What you need to do:
For the string "glyceroyl", search the entries below and copy every line where it appears.

##### Records to use #####

Pyruvate metabolism in Staphylococcus aureus subsp aureus 65 1322
Subsystem of AGORA2 Staphylococcus aureus subsp aureus 65 1322, a genome-scale metabolic model of Staphylococcus aureus subsp aureus 65 1322, version 2.01. It holds 22 reactions and 26 genes.

1. aldehyde dehydrogenase (aminoacetaldehyde, nad[c]), EC 1.2.1.3
   Aminoacetaldehyde + H2O + NAD+ ⇌ Glycine + 2 H+ + NADH  (cytosol)
   Genes: SABG_RS18380 or SABG_RS19280

2. acetoin dehydrogenase, EC 1.1.1.5
   (R)-Acetoin + NAD+ → Diacetyl + H+ + NADH  (cytosol)
   Genes: SABG_RS09485

3. 2-Oxogluterate synthase, EC 1.2.4.2, 1.8.1.4, 2.3.1.61
   CO2 + NADH + Succinyl-CoA → 2-Oxoglutarate + CoA + NAD+  (cytosol)
   Genes: SABG_RS15355 or SABG_RS15350

4. alcohol dehydrogenase (glycerol), EC 1.1.1.1
   D-Glyceraldehyde + H+ + NADH ⇌ Glycerol + NAD+  (cytosol)
   Genes: SABG_RS09595 or SABG_RS11695

5. Dihydroxyacetone phosphotransferase, EC 2.7.1.121
   glycerone + Phosphoenolpyruvate → Dihydroxyacetone phosphate + Pyruvate  (cytosol)
   Genes: SABG_RS11925 or SABG_RS11925 or SABG_RS11920 or SABG_RS11915

6. D-Lactate Dehydrogenase, EC 1.1.1.28
   D-lactate + NAD+ ⇌ H+ + NADH + Pyruvate  (cytosol)
   Genes: SABG_RS08215 or SABG_RS08390

7. pyruvate formate lyase, EC 2.3.1.54
   CoA + Pyruvate → Acetyl-CoA + Formate  (cytosol)
   Genes: SABG_RS09930 or SABG_RS09935

8. acetaldehyde dehydrogenase (acetylating), EC 1.2.1.10
   Acetaldehyde + CoA + NAD+ ⇌ Acetyl-CoA + H+ + NADH  (cytosol)
   Genes: SABG_RS09595

9. Acetyl-CoA:carbon-dioxide ligase (ADP-forming), EC 6.4.1.2
   Acetyl-CoA + Carboxybiotin-carboxyl-carrier protein → Holocarboxylase (biotin covalent bound to Lys residue of apoC) + Malonyl-CoA  (cytosol)
   Genes: SABG_RS17035 and SABG_RS17030

10. phosphotransacetylase, EC 2.3.1.8
   Acetyl-CoA + phosphate ⇌ Acetyl phosphate + CoA  (cytosol)
   Genes: SABG_RS11610

11. acetate kinase, EC 2.7.2.1
   Acetate + ATP ⇌ Acetyl phosphate + ADP  (cytosol)
   Genes: SABG_RS17085

12. acylphosphatase (2), EC 3.6.1.7
   Acetyl phosphate + H2O → Acetate + H+ + phosphate  (cytosol)
   Genes: SABG_RS15310

13. pyruvate oxidase, EC 1.2.2.2
   H2O + Pyruvate + Ubiquinone-8 → Acetate + CO2 + Ubiquinol-8  (cytosol)
   Genes: SABG_RS08280 or SABG_RS08280

14. pyruvate decarboxylase, EC 4.1.1.1
   H+ + Pyruvate → Acetaldehyde + CO2  (cytosol)
   Genes: SABG_RS09790

15. Hydroxyacylglutathione Hydrolase, EC 3.1.2.6
   H2O + (R)-S-lactoylglutathionate(1-) → Reduced glutathione + H+ + D-lactate  (cytosol)
   Genes: SABG_RS16295

16. D-Lactate dehydrogenase irreversible, EC 1.1.2.4, 1.1.2.5
   2 Ferricytochrome c + D-lactate → 2 Ferrocytochrome C + 2 H+ + Pyruvate  (cytosol)
   Genes: SABG_RS08390 or SABG_RS08215

17. D-lactate dehydrogenase, EC 1.1.2.4
   D-lactate + Ubiquinone-8 → Pyruvate + Ubiquinol-8  (cytosol)
   Genes: SABG_RS08215 or SABG_RS08390

18. Lactaldehyde Dehydrogenase, EC 1.2.1.22
   H2O + (S)-lactaldehyde + NAD+ → 2 H+ + L-lactate + NADH  (cytosol)
   Genes: SABG_RS09690

19. L-Lactate dehydrogenase, irreversible
   2 Ferricytochrome c + L-lactate → 2 Ferrocytochrome C + 2 H+ + Pyruvate  (cytosol)
   Genes: SABG_RS10015 or SABG_RS08580

20. L-Lactate dehydrogenase (ubiquinone), EC 1.1.2.3
   L-lactate + Ubiquinone-8 → Pyruvate + Ubiquinol-8  (cytosol)
   Genes: SABG_RS10015 or SABG_RS08580

21. L-Lactate dehydrogenase (menaquinone), EC 1.1.2.3
   L-lactate + Menaquinone 8 → Menaquinol 8 + Pyruvate  (cytosol)
   Genes: SABG_RS08580 or SABG_RS10015

22. Malic Enzyme (NADP), EC 1.1.1.40
   L-malate + NADP+ → CO2 + NADPH + Pyruvate  (cytosol)
   Genes: SABG_RS17040

Genes: SABG_RS18380, SABG_RS19280, SABG_RS09595, SABG_RS17035, SABG_RS17030, SABG_RS17085, SABG_RS09485, SABG_RS15310, SABG_RS15355, SABG_RS15350, SABG_RS11695, SABG_RS11925, SABG_RS11920, SABG_RS11915, SABG_RS08390, SABG_RS08215, SABG_RS16295, SABG_RS09690, SABG_RS10015, SABG_RS08580, SABG_RS17040, SABG_RS09930, SABG_RS09935, SABG_RS08280, SABG_RS11610, SABG_RS09790
## Reductive pentose phosphate cycle (Calvin cycle) (module M00165, partly present)
(1) CO2 + D-Ribulose 1,5-bisphosphate => 3-Phospho-D-glycerate. Reaction R00024. No gene of this genome is placed on this step.
(2) 3-Phospho-D-glycerate <=> 3-Phospho-D-glyceroyl phosphate. Reaction R01512 (BHE16_03155), as in step 7 of module M00001.
(3) 3-Phospho-D-glyceroyl phosphate <=> D-Glyceraldehyde 3-phosphate. Reaction R01061 (BHE16_01925, BHE16_03160), as in step 6 of module M00001.
(4) D-Glyceraldehyde 3-phosphate <=> Glycerone phosphate. Reaction R01015 (BHE16_03150), as in step 5 of module M00001.
(5) D-Glyceraldehyde 3-phosphate + Glycerone phosphate <=> D-Fructose 1,6-bisphosphate. Reaction R01068 (BHE16_07065), as in step 4 of module M00001.
(6) D-Fructose 1,6-bisphosphate => D-Fructose 6-phosphate. D-Fructose 1,6-bisphosphate + H2O <=> D-Fructose 6-phosphate + Orthophosphate (R00762, EC 3.1.3.11). Catalysed by fructose-1,6-bisphosphatase II: BHE16_05155.
(7) D-Fructose 6-phosphate + D-Glyceraldehyde 3-phosphate <=> D-Erythrose 4-phosphate + D-Xylulose 5-phosphate. Reaction R01067 (BHE16_03120), as in step 8 of module M00004.
(8) D-Erythrose 4-phosphate + Glycerone phosphate => Sedoheptulose 1,7-bisphosphate. Sedoheptulose 1,7-bisphosphate <=> Glycerone phosphate + D-Erythrose 4-phosphate (R01829, EC 4.1.2.13). Catalysed by fructose-bisphosphate aldolase, class II: BHE16_07065.
(9) From the product of step 7: D-Erythrose 4-phosphate + D-Fructose 6-phosphate <=> Sedoheptulose 7-phosphate + D-Glyceraldehyde 3-phosphate. Reaction R08575 (BHE16_03125), as in step 7 of module M00004.
(10) From the product of step 8: Sedoheptulose 1,7-bisphosphate => Sedoheptulose 7-phosphate. Reaction R01845. No gene of this genome is placed on this step.
(11) Sedoheptulose 7-phosphate + D-Glyceraldehyde 3-phosphate <=> D-Ribose 5-phosphate + D-Xylulose 5-phosphate. Reaction R01641 (BHE16_03120), as in step 6 of module M00004.
(12) D-Ribose 5-phosphate <=> D-Ribulose 5-phosphate. Reaction R01056 (BHE16_02010), as in step 5 of module M00004.
(13) From the product of step 11: D-Xylulose 5-phosphate <=> D-Ribulose 5-phosphate. Reaction R01529 (BHE16_00830), as in step 4 of module M00004.
(14) D-Ribulose 5-phosphate => D-Ribulose 1,5-bisphosphate. Reaction R01523. No gene of this genome is placed on this step.

## Further reactions
* Acetyl-CoA => Malonyl-CoA. ATP + Acetyl-CoA + HCO3- <=> ADP + Orthophosphate + Malonyl-CoA (R00742, EC 6.4.1.2). Catalysed by acetyl-CoA carboxylase, biotin carboxylase subunit: BHE16_08195; acetyl-CoA/propionyl-CoA/long-chain acyl-CoA carboxylase, biotin carboxylase, biotin carboxyl carrier protein: BHE16_04775, BHE16_08630.
* Propanoyl-CoA => (S)-Methylmalonyl-CoA. ATP + Propanoyl-CoA + HCO3- <=> ADP + Orthophosphate + (S)-Methylmalonyl-CoA (R01859, EC 6.4.1.3). Catalysed by acetyl-CoA/propionyl-CoA/long-chain acyl-CoA carboxylase, biotin carboxylase, biotin carboxyl carrier protein: BHE16_04775, BHE16_08630; propionyl-CoA/long-chain acyl-CoA carboxylase carboxyl transferase subunit: BHE16_04735.
* Crotonoyl-CoA <=> (S)-3-Hydroxybutanoyl-CoA. (S)-3-Hydroxybutanoyl-CoA <=> Crotonoyl-CoA + H2O (R03026, EC 4.2.1.150). Catalysed by short-chain-enoyl-CoA hydratase: BHE16_08005.
* Acetoacetyl-CoA <=> Acetyl-CoA. 2 Acetyl-CoA <=> CoA + Acetoacetyl-CoA (R00238, EC 2.3.1.9). Catalysed by acetyl-CoA C-acetyltransferase: BHE16_02940, BHE16_09785, BHE16_11400.
* Pyruvate => Oxaloacetate. ATP + Pyruvate + HCO3- <=> ADP + Orthophosphate + Oxaloacetate (R00344, EC 6.4.1.1). Catalysed by pyruvate carboxylase: BHE16_03400.
* Glycine => L-Serine. 5,10-Methylenetetrahydrofolate + Glycine + H2O <=> Tetrahydrofolate + L-Serine (R00945, EC 2.1.2.1). Catalysed by glycine hydroxymethyltransferase: BHE16_05535, BHE16_08830.
* (S)-Malate <=> Pyruvate. (S)-Malate + NAD+ <=> Pyruvate + CO2 + NADH + H+ (R00214, EC 1.1.1.38). Catalysed by malate dehydrogenase (oxaloacetate-decarboxylating): BHE16_09825.
* Acetate => Acetyl-CoA. ATP + Acetate + CoA <=> AMP + Diphosphate + Acetyl-CoA (R00235, EC 6.2.1.1). Catalysed by acetyl-CoA synthetase: BHE16_05945, BHE16_06925, BHE16_10685.
* Formate + Tetrahydrofolate => 10-Formyltetrahydrofolate. Tetrahydrofolate + Formate + ATP <=> ADP + Orthophosphate + 10-Formyltetrahydrofolate (R00943, EC 6.3.4.3). Catalysed by formate--tetrahydrofolate ligase: BHE16_08335.
* 10-Formyltetrahydrofolate => 5,10-Methenyltetrahydrofolate. 5,10-Methenyltetrahydrofolate + H2O <=> 10-Formyltetrahydrofolate + H+ (R01655, EC 3.5.4.9). Catalysed by methylenetetrahydrofolate dehydrogenase (NADP+) / methenyltetrahydrofolate cyclohydrolase: BHE16_05530.
* 5,10-Methenyltetrahydrofolate => 5,10-Methylenetetrahydrofolate. 5,10-Methylenetetrahydrofolate + NADP+ <=> 5,10-Methenyltetrahydrofolate + NADPH (R01220, EC 1.5.1.5). Catalysed by methylenetetrahydrofolate dehydrogenase (NADP+) / methenyltetrahydrofolate cyclohydrolase: BHE16_05530.
* 5,10-Methylenetetrahydrofolate => 5-Methyltetrahydrofolate. 5-Methyltetrahydrofolate + NAD+ <=> 5,10-Methylenetetrahydrofolate + NADH + H+ (R07168, EC 1.5.1.54). Catalysed by methylenetetrahydrofolate reductase (NADH): BHE16_10085.
* Propanoyl-CoA => Propenoyl-CoA. Propanoyl-CoA + Oxygen <=> Propenoyl-CoA + Hydrogen peroxide (R12356, EC 1.3.3.6). Catalysed by acyl-CoA oxidase: BHE16_02950.
* 3-Oxopropanoate => Acetyl-CoA. 3-Oxopropanoate + CoA + NAD+ <=> Acetyl-CoA + CO2 + NADH + H+ (R00705, EC 1.2.1.18, 1.2.1.27). Catalysed by malonate-semialdehyde dehydrogenase (acetylating) / methylmalonate-semialdehyde dehydrogenase: BHE16_10310.
* 3-Oxopropanoate => Acetyl-CoA. 3-Oxopropanoate + CoA + NADP+ <=> Acetyl-CoA + CO2 + NADPH + H+ (R00706, EC 1.2.1.18). Catalysed by malonate-semialdehyde dehydrogenase (acetylating) / methylmalonate-semialdehyde dehydrogenase: BHE16_10310.
* L-Serine => O-Acetyl-L-serine. L-Serine + Acetyl-CoA <=> O-Acetyl-L-serine + CoA (R00586, EC 2.3.1.30). Catalysed by serine O-acetyltransferase: BHE16_01890, BHE16_08465.
* D-Ribose 5-phosphate <=> 5-Phospho-alpha-D-ribose 1-diphosphate. ATP + D-Ribose 5-phosphate <=> AMP + 5-Phospho-alpha-D-ribose 1-diphosphate (R01049, EC 2.7.6.1). Catalysed by ribose-phosphate pyrophosphokinase: BHE16_04985.
* Isocitrate => Glyoxylate. Isocitrate <=> Succinate + Glyoxylate (R00479, EC 4.1.3.1). Catalysed by isocitrate/methylisocitrate lyase: BHE16_06570.
* Pyruvate => Acetyl-CoA. Pyruvate + CoA + NAD+ <=> Acetyl-CoA + CO2 + NADH + H+ (R00209, EC 1.2.1.104). Catalysed by pyruvate dehydrogenase E1 component: BHE16_01870; dihydrolipoyl dehydrogenase: BHE16_00555; pyruvate dehydrogenase E2 component (dihydrolipoyllysine-residue acetyltransferase): BHE16_00550.
* Butanoyl-CoA => Crotonoyl-CoA. Butanoyl-CoA + FAD <=> FADH2 + Crotonoyl-CoA (R01175, EC 1.3.3.6). Catalysed by acyl-CoA oxidase: BHE16_02950.
* (S)-3-Hydroxybutanoyl-CoA <=> Acetoacetyl-CoA. (S)-3-Hydroxybutanoyl-CoA + NADP+ <=> Acetoacetyl-CoA + NADPH + H+ (R01976, EC 1.1.1.157). Catalysed by 3-hydroxybutyryl-CoA dehydrogenase: BHE16_05930.
* 2-Oxoglutarate => Succinyl-CoA. 2-Oxoglutarate + CoA + NAD+ <=> Succinyl-CoA + CO2 + NADH + H+ (R08549, EC 1.2.1.105). Catalysed by dihydrolipoyl dehydrogenase: BHE16_00555; multifunctional 2-oxoglutarate metabolism enzyme: kgd.
* alpha-D-Glucose 6-phosphate <=> beta-D-Fructose 6-phosphate (R02740, EC 5.3.1.9). Catalysed by glucose-6-phosphate isomerase: BHE16_03130.
* L-Serine => Ammonia + Pyruvate. L-Serine <=> Pyruvate + Ammonia (R00220, EC 4.3.1.17, 4.3.1.19). Catalysed by L-serine dehydratase: BHE16_10275; threonine dehydratase: BHE16_05225.
* D-Gluconic acid => 6-Phospho-D-gluconate. ATP + D-Gluconic acid <=> ADP + 6-Phospho-D-gluconate (R01737, EC 2.7.1.12). Catalysed by gluconokinase: BHE16_08040.
* Formaldehyde => Formate. Formaldehyde + NAD+ + H2O <=> Formate + NADH + H+ (R00604, EC 1.2.1.46). Catalysed by glutathione-independent formaldehyde dehydrogenase: BHE16_09315.

## Modules complete in this genome
* Serine biosynthesis, glycerate-3P => serine (M00020)
* Cysteine biosynthesis, serine => cysteine (M00021)
* Citrate cycle, first carbon oxidation, oxaloacetate => 2-oxoglutarate (M00010)
* Citrate cycle, second carbon oxidation, 2-oxoglutarate => oxaloacetate (M00011)
* Glycolysis, core module involving three-carbon compounds (M00002)
* Pentose phosphate pathway (Pentose phosphate cycle) (M00004)
* PRPP biosynthesis, ribose-5P => PRPP (M00005)
* Pentose phosphate pathway, oxidative phase, glucose-6P => ribulose-5P (M00006)
* Glycolysis (Embden-Meyerhof pathway), glucose => pyruvate (M00001)
* Pentose phosphate pathway, non-oxidative phase, fructose-6P => ribose-5P (M00007)
* Citrate cycle (TCA cycle, Krebs cycle) (M00009)
* Glycine cleavage system (M00621)
* Phosphate acetyltransferase-acetate kinase pathway, acetyl-CoA => acetate (M00579)
* Pyruvate oxidation, pyruvate => acetyl-CoA (M00307)
* Methylcitrate cycle (M00982)
Purine degradation, xanthine => urea (module M00546, complete in this genome)
(1) Xanthine <=> Urate. Xanthine + NAD+ + H2O <=> Urate + NADH + H+ (R02103, EC 1.17.1.4). Catalysed by xanthine dehydrogenase small subunit: xdhA (CVAR_2577); xanthine dehydrogenase large subunit: xdhB (CVAR_2578).
(2) Urate <=> 5-Hydroxyisourate. Urate + NADH + H+ + Oxygen <=> 5-Hydroxyisourate + NAD+ + H2O (R09514, EC 1.14.13.113). Catalysed by FAD-dependent urate hydroxylase: CVAR_2631.
(3) 5-Hydroxyisourate <=> 5-Hydroxy-2-oxo-4-ureido-2,5-dihydro-1H-imidazole-5-carboxylate. 5-Hydroxyisourate + H2O <=> 5-Hydroxy-2-oxo-4-ureido-2,5-dihydro-1H-imidazole-5-carboxylate (R06601, EC 3.5.2.17). Catalysed by 5-hydroxyisourate hydrolase: CVAR_2661.
(4) 5-Hydroxy-2-oxo-4-ureido-2,5-dihydro-1H-imidazole-5-carboxylate <=> (S)-Allantoin. 5-Hydroxy-2-oxo-4-ureido-2,5-dihydro-1H-imidazole-5-carboxylate <=> (S)-Allantoin + CO2 (R06604, EC 4.1.1.97). Catalysed by 2-oxo-4-hydroxy-4-carboxy-5-ureidoimidazoline decarboxylase: CVAR_0634, CVAR_2662.
(5) (S)-Allantoin <=> Allantoate. (S)-Allantoin + H2O <=> Allantoate (R02425, EC 3.5.2.5). Catalysed by allantoinase: CVAR_2629.
(6) Allantoate <=> Urea. Allantoate + H2O <=> (S)-Ureidoglycolate + Urea (R02422, EC 3.5.3.4). Catalysed by allantoicase: CVAR_2630.

Ornithine biosynthesis, glutamate => ornithine (module M00028, complete in this genome)
(1) L-Glutamate <=> N-Acetyl-L-glutamate. Acetyl-CoA + L-Glutamate <=> CoA + N-Acetyl-L-glutamate (R00259, EC 2.3.1.1). Catalysed by glutamate N-acetyltransferase / amino-acid N-acetyltransferase: CVAR_1250; N-acetylglutamate synthase: CVAR_0465.
(2) N-Acetyl-L-glutamate <=> N-Acetyl-L-glutamate 5-phosphate. ATP + N-Acetyl-L-glutamate <=> ADP + N-Acetyl-L-glutamate 5-phosphate (R02649, EC 2.7.2.8). Catalysed by acetylglutamate kinase: CVAR_1251.
(3) N-Acetyl-L-glutamate 5-phosphate <=> N-Acetyl-L-glutamate 5-semialdehyde. N-Acetyl-L-glutamate 5-semialdehyde + Orthophosphate + NADP+ <=> N-Acetyl-L-glutamate 5-phosphate + NADPH + H+ (R03443, EC 1.2.1.38). Catalysed by N-acetyl-gamma-glutamyl-phosphate reductase: argC (CVAR_1249).
(4) N-Acetyl-L-glutamate 5-semialdehyde <=> N-Acetylornithine. N-Acetylornithine + 2-Oxoglutarate <=> N-Acetyl-L-glutamate 5-semialdehyde + L-Glutamate (R02283, EC 2.6.1.11). Catalysed by acetylornithine/N-succinyldiaminopimelate aminotransferase: CVAR_1252.
(5) N-Acetylornithine <=> L-Ornithine. N-Acetylornithine + L-Glutamate <=> L-Ornithine + N-Acetyl-L-glutamate (R02282, EC 2.3.1.35). Catalysed by glutamate N-acetyltransferase / amino-acid N-acetyltransferase: CVAR_1250.

Guanine ribonucleotide biosynthesis, IMP => GDP,GTP (module M00050, complete in this genome)
(1) IMP <=> Xanthosine 5'-phosphate. IMP + NAD+ + H2O <=> Xanthosine 5'-phosphate + NADH + H+ (R01130, EC 1.1.1.205). Catalysed by IMP dehydrogenase: CVAR_2285, guaB (CVAR_2286).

#####

Response:
(2) 3-Phospho-D-glycerate <=> 3-Phospho-D-glyceroyl phosphate. Reaction R01512 (BHE16_03155), as in step 7 of module M00001.
(3) 3-Phospho-D-glyceroyl phosphate <=> D-Glyceraldehyde 3-phosphate. Reaction R01061 (BHE16_01925, BHE16_03160), as in step 6 of module M00001.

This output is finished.